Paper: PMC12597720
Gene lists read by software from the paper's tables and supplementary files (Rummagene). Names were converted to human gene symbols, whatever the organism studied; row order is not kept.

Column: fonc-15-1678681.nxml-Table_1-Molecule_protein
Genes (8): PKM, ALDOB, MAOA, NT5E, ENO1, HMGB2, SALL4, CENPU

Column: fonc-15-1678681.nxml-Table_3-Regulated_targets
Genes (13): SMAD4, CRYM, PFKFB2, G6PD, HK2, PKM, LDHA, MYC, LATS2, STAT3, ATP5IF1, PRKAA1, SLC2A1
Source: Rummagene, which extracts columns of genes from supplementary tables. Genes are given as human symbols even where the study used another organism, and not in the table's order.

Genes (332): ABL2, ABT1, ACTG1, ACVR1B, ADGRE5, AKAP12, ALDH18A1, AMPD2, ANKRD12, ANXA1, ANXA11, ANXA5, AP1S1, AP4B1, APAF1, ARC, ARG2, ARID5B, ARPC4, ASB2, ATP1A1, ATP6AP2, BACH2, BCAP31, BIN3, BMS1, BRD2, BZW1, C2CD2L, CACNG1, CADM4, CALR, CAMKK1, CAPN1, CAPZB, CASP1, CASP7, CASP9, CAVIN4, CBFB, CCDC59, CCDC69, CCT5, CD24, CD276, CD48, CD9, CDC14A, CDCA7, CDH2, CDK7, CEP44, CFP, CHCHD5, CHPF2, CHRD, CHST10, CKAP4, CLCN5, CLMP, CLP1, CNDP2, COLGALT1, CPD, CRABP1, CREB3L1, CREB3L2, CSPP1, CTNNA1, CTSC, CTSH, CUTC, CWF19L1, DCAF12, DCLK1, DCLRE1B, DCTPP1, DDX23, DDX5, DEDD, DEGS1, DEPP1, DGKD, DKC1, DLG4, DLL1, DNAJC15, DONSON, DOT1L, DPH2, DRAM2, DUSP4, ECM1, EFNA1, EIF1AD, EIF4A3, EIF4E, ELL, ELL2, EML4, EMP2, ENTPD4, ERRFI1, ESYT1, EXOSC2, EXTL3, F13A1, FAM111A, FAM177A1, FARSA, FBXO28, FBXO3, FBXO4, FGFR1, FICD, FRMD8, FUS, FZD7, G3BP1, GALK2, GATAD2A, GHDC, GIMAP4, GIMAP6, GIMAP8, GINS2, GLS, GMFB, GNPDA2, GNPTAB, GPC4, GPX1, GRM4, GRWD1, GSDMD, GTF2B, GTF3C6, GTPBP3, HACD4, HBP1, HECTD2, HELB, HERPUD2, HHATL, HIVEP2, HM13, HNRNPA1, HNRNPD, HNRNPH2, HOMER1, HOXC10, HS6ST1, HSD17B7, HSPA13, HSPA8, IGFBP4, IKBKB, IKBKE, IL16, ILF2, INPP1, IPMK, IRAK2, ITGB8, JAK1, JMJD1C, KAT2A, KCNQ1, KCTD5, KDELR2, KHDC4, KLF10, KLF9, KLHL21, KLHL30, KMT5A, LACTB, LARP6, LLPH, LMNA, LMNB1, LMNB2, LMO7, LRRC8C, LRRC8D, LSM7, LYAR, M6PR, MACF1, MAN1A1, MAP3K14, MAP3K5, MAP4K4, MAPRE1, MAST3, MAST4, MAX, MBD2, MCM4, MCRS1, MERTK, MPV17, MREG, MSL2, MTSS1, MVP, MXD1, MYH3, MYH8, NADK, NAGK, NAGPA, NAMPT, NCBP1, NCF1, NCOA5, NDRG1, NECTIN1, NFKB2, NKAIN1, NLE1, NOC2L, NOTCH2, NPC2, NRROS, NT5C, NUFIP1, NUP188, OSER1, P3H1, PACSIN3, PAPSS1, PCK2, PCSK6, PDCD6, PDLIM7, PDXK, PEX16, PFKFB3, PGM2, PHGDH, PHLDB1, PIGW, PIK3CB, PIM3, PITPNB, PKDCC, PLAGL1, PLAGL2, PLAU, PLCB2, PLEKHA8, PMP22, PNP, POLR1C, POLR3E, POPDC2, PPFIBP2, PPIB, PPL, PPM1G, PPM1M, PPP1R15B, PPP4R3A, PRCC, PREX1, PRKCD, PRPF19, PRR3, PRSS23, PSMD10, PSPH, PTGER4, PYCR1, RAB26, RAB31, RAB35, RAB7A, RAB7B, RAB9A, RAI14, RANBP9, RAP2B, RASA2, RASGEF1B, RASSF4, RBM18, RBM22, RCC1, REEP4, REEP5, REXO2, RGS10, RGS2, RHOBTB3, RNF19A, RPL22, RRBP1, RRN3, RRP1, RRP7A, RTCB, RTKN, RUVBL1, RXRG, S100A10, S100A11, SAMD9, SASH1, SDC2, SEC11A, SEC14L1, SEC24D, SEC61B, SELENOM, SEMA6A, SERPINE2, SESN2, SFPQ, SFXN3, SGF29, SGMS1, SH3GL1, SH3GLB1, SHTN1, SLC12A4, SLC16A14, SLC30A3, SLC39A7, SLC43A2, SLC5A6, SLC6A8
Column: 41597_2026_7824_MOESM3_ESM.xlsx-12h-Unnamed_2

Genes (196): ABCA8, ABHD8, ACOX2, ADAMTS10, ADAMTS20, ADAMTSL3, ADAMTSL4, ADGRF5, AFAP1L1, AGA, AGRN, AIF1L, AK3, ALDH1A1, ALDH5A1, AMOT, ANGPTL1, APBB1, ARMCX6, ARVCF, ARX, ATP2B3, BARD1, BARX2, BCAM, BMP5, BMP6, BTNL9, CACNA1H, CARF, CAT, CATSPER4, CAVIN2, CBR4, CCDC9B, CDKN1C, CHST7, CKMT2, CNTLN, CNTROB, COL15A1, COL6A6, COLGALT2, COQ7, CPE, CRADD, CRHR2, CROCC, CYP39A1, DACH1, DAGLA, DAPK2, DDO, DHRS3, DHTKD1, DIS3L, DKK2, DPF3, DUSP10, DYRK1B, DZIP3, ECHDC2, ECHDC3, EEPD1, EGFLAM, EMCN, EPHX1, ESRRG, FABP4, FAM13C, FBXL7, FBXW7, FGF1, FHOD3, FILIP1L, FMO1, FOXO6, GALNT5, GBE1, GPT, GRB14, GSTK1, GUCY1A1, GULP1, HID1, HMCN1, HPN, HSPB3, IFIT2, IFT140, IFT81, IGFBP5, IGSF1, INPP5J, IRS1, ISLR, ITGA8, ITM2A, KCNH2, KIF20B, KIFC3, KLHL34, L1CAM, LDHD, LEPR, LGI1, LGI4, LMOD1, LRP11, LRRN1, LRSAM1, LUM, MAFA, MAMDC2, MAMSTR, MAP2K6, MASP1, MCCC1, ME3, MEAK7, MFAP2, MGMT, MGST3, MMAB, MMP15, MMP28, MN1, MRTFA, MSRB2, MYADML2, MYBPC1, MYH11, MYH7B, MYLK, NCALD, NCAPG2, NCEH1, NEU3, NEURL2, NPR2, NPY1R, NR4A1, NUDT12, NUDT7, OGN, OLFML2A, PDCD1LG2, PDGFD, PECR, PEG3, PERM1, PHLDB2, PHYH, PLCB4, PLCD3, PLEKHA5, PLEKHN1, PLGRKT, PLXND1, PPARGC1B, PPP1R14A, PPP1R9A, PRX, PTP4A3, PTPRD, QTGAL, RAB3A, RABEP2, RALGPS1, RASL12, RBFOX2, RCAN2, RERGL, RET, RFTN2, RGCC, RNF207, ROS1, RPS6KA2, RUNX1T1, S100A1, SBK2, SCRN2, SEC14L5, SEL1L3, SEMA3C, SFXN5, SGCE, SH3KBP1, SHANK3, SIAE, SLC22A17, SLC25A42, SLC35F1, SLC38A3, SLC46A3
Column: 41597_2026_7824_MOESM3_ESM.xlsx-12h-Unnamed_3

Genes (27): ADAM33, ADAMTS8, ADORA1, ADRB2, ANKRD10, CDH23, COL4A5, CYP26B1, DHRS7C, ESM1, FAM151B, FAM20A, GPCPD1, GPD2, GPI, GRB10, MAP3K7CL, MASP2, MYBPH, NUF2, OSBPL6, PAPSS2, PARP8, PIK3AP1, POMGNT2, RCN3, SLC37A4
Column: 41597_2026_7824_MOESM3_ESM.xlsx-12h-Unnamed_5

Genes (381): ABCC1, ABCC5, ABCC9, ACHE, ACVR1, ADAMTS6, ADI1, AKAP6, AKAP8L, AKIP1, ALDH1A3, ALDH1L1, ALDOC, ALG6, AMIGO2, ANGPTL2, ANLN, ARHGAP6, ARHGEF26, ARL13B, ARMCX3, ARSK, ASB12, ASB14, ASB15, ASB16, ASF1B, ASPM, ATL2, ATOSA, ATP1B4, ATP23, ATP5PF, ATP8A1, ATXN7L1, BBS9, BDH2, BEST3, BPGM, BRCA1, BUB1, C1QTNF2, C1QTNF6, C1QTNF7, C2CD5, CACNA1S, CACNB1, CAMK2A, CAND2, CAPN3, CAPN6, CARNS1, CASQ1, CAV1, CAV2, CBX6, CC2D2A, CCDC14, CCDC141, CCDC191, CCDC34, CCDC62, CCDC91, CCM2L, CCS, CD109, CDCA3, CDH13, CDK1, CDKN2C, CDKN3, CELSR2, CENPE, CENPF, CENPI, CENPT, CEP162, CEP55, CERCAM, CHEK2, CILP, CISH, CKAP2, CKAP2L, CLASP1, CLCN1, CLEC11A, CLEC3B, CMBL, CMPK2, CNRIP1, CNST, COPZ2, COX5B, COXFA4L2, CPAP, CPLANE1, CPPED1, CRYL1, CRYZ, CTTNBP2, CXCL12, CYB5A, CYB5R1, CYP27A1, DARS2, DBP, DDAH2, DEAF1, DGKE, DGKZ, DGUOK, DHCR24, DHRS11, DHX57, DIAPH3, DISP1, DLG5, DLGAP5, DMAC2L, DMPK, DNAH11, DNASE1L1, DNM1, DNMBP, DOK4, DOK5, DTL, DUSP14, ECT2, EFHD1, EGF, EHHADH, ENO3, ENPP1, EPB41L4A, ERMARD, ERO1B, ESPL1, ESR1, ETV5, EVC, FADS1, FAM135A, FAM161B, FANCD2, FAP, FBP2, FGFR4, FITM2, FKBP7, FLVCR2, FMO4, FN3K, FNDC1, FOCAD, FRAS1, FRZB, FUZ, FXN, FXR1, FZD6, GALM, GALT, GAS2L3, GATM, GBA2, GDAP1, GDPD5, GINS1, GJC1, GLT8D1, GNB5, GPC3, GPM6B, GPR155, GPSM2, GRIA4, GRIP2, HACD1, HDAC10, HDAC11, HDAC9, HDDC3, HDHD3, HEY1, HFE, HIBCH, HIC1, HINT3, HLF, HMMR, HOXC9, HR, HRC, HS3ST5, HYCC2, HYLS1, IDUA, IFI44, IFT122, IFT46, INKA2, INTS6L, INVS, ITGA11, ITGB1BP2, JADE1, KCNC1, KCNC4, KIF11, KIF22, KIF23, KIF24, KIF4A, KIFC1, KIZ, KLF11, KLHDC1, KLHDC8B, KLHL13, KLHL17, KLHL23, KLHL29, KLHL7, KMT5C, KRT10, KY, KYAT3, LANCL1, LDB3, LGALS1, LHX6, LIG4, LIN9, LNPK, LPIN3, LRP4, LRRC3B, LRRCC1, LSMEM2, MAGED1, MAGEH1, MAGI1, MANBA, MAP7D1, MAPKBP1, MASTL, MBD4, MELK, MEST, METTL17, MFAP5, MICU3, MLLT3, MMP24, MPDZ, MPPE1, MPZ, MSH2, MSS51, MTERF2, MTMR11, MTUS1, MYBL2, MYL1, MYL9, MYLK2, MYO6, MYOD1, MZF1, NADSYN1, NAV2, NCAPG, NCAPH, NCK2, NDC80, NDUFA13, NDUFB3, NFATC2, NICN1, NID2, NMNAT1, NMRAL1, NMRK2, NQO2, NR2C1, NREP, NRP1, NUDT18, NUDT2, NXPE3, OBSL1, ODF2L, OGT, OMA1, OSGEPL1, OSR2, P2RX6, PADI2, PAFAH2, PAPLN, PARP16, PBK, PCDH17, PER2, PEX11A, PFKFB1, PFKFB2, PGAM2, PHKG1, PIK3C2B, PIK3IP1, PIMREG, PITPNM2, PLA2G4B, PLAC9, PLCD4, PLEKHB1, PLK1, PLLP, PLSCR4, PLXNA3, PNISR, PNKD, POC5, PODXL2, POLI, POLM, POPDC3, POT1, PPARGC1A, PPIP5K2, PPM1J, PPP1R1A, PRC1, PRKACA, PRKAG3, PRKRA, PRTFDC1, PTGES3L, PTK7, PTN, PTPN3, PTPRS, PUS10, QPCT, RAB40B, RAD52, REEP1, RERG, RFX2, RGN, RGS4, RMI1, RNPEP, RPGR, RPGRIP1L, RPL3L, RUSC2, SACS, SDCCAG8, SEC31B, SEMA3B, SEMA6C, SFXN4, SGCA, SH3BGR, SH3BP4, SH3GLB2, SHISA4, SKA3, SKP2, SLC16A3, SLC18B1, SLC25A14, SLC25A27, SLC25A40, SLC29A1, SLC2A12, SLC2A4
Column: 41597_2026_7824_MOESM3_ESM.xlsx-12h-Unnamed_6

——

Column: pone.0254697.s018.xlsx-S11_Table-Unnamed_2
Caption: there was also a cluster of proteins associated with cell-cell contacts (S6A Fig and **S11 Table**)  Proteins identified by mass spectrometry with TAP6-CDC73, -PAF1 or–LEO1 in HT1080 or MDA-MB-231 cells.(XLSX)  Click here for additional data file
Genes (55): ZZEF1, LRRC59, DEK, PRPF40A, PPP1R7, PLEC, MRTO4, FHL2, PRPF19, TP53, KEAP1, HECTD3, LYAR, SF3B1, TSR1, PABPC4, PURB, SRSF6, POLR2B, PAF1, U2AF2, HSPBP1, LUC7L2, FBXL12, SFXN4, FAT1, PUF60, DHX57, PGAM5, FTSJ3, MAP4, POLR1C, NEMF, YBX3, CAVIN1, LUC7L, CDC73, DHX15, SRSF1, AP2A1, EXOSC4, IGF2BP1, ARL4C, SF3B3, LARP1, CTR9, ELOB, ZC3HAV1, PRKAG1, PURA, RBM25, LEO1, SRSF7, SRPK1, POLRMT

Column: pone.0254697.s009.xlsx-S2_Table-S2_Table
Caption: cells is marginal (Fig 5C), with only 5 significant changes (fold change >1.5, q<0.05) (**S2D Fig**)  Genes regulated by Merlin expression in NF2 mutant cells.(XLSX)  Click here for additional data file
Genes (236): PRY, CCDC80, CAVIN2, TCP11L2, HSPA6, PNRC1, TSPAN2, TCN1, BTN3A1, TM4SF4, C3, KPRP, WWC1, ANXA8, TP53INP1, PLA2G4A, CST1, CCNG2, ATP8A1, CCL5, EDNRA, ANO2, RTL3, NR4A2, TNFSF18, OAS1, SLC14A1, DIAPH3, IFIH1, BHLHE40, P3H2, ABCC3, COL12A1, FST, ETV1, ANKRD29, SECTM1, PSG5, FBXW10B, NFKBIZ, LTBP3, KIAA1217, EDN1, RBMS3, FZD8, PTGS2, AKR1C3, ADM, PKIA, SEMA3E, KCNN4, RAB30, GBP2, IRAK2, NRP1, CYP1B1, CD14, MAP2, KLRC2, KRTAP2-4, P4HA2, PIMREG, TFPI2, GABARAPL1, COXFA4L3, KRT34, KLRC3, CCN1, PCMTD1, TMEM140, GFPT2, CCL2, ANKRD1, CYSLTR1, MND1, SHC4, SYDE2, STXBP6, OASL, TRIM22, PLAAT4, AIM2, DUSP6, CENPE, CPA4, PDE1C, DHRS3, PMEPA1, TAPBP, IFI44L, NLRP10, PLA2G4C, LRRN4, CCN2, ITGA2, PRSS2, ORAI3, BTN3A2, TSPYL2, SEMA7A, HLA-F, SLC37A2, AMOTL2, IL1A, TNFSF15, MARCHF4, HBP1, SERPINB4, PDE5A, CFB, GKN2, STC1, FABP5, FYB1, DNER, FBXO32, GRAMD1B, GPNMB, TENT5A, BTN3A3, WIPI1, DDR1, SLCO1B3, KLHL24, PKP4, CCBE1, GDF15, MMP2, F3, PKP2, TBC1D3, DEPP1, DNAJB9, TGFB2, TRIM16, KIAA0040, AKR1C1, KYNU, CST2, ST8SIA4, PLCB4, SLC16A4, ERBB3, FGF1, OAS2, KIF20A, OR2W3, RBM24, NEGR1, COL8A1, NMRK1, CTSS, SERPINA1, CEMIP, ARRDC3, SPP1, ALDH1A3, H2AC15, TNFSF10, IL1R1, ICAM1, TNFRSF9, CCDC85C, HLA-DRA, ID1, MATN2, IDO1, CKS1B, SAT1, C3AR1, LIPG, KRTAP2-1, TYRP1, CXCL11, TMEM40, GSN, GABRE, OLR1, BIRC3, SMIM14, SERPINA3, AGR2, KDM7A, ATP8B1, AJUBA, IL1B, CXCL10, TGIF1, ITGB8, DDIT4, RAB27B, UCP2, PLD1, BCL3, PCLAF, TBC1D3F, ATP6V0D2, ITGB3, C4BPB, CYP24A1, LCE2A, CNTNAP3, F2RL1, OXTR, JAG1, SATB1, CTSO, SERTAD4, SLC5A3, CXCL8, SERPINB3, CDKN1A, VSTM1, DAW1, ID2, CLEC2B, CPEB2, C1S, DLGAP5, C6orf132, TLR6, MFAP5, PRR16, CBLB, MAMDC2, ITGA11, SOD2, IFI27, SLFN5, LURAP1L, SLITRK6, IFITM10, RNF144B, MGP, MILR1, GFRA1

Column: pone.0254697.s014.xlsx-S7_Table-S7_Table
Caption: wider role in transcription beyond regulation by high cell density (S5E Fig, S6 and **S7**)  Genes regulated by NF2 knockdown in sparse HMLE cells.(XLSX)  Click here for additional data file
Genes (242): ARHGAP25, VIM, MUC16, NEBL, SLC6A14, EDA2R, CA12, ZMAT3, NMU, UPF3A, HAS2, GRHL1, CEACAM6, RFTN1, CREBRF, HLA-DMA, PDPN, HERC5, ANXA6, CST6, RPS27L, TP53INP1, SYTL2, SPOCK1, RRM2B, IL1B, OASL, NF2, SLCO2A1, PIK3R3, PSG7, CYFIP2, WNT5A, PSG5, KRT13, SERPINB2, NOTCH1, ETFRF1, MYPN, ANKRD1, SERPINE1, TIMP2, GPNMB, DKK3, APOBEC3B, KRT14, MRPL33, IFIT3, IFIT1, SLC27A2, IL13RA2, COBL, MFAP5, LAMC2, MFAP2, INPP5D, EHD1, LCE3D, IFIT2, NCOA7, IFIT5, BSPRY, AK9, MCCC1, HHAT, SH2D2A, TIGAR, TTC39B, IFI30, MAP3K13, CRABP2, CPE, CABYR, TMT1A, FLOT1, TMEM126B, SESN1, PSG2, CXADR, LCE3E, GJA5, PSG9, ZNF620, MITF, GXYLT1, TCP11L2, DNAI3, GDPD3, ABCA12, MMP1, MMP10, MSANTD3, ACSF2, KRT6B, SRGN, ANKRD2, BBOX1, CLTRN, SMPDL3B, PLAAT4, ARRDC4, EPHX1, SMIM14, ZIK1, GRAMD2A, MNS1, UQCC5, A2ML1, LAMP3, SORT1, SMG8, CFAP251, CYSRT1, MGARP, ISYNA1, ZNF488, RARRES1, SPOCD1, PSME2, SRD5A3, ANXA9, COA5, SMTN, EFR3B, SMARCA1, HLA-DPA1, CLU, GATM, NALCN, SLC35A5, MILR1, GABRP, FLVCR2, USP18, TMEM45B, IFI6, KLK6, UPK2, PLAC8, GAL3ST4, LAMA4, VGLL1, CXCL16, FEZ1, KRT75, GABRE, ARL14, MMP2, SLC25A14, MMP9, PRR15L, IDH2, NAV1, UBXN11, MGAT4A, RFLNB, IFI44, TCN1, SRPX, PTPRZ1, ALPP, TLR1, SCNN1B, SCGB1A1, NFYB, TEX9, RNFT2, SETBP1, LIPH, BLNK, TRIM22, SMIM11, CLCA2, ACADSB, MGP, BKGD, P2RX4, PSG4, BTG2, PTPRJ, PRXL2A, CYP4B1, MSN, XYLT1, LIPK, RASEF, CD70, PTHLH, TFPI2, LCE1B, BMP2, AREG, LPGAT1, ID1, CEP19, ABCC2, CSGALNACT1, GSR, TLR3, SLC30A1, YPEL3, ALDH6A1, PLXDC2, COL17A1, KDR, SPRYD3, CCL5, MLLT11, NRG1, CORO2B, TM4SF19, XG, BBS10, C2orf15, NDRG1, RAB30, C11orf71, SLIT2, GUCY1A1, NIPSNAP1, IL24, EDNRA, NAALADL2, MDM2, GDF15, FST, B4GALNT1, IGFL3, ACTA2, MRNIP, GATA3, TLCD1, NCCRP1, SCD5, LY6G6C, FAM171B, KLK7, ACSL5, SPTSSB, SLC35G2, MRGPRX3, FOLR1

——

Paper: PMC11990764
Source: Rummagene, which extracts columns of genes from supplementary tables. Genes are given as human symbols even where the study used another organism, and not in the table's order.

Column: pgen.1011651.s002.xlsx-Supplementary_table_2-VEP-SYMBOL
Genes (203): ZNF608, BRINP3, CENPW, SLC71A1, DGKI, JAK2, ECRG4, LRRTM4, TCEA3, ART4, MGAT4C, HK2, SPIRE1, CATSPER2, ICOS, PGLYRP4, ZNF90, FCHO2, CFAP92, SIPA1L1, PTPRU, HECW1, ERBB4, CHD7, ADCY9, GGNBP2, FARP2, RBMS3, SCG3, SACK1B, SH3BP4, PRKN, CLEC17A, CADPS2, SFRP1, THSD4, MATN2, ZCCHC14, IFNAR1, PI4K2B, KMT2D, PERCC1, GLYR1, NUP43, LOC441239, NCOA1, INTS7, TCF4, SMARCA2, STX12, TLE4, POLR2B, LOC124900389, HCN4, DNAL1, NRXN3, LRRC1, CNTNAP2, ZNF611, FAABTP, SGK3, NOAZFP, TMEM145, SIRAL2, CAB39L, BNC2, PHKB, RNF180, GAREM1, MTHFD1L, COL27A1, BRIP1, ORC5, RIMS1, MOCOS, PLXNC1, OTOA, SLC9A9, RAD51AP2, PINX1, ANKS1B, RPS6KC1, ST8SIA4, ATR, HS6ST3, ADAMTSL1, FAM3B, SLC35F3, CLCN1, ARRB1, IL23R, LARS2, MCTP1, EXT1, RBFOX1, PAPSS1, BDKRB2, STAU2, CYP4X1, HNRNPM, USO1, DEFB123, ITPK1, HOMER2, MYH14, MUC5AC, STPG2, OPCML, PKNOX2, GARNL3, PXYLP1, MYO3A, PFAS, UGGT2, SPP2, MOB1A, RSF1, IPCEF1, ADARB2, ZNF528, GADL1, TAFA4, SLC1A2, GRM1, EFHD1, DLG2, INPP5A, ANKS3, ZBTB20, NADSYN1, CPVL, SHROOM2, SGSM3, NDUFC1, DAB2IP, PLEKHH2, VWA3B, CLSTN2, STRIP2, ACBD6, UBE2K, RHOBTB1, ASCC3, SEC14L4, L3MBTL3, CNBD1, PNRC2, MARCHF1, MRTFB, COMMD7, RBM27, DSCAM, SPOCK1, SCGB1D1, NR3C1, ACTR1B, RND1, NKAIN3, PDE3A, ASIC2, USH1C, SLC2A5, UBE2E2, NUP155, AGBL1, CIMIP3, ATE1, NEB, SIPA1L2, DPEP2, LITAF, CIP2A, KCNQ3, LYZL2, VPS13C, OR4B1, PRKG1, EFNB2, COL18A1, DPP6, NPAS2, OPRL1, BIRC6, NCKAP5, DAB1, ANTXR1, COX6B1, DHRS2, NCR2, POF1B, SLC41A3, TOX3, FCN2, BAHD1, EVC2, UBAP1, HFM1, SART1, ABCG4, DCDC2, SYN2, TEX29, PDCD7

——

Work item => With the first line being the one containing "POMGNT2, RCN3, SLC37A4" and the last line the one containing "Column: 41597_2026_7824_MOESM3_ESM.xlsx-12h-Unnamed_5", transcribe exactly the lines above that fall in that range.

Answer to this problem =>
Genes (27): ADAM33, ADAMTS8, ADORA1, ADRB2, ANKRD10, CDH23, COL4A5, CYP26B1, DHRS7C, ESM1, FAM151B, FAM20A, GPCPD1, GPD2, GPI, GRB10, MAP3K7CL, MASP2, MYBPH, NUF2, OSBPL6, PAPSS2, PARP8, PIK3AP1, POMGNT2, RCN3, SLC37A4
Column: 41597_2026_7824_MOESM3_ESM.xlsx-12h-Unnamed_5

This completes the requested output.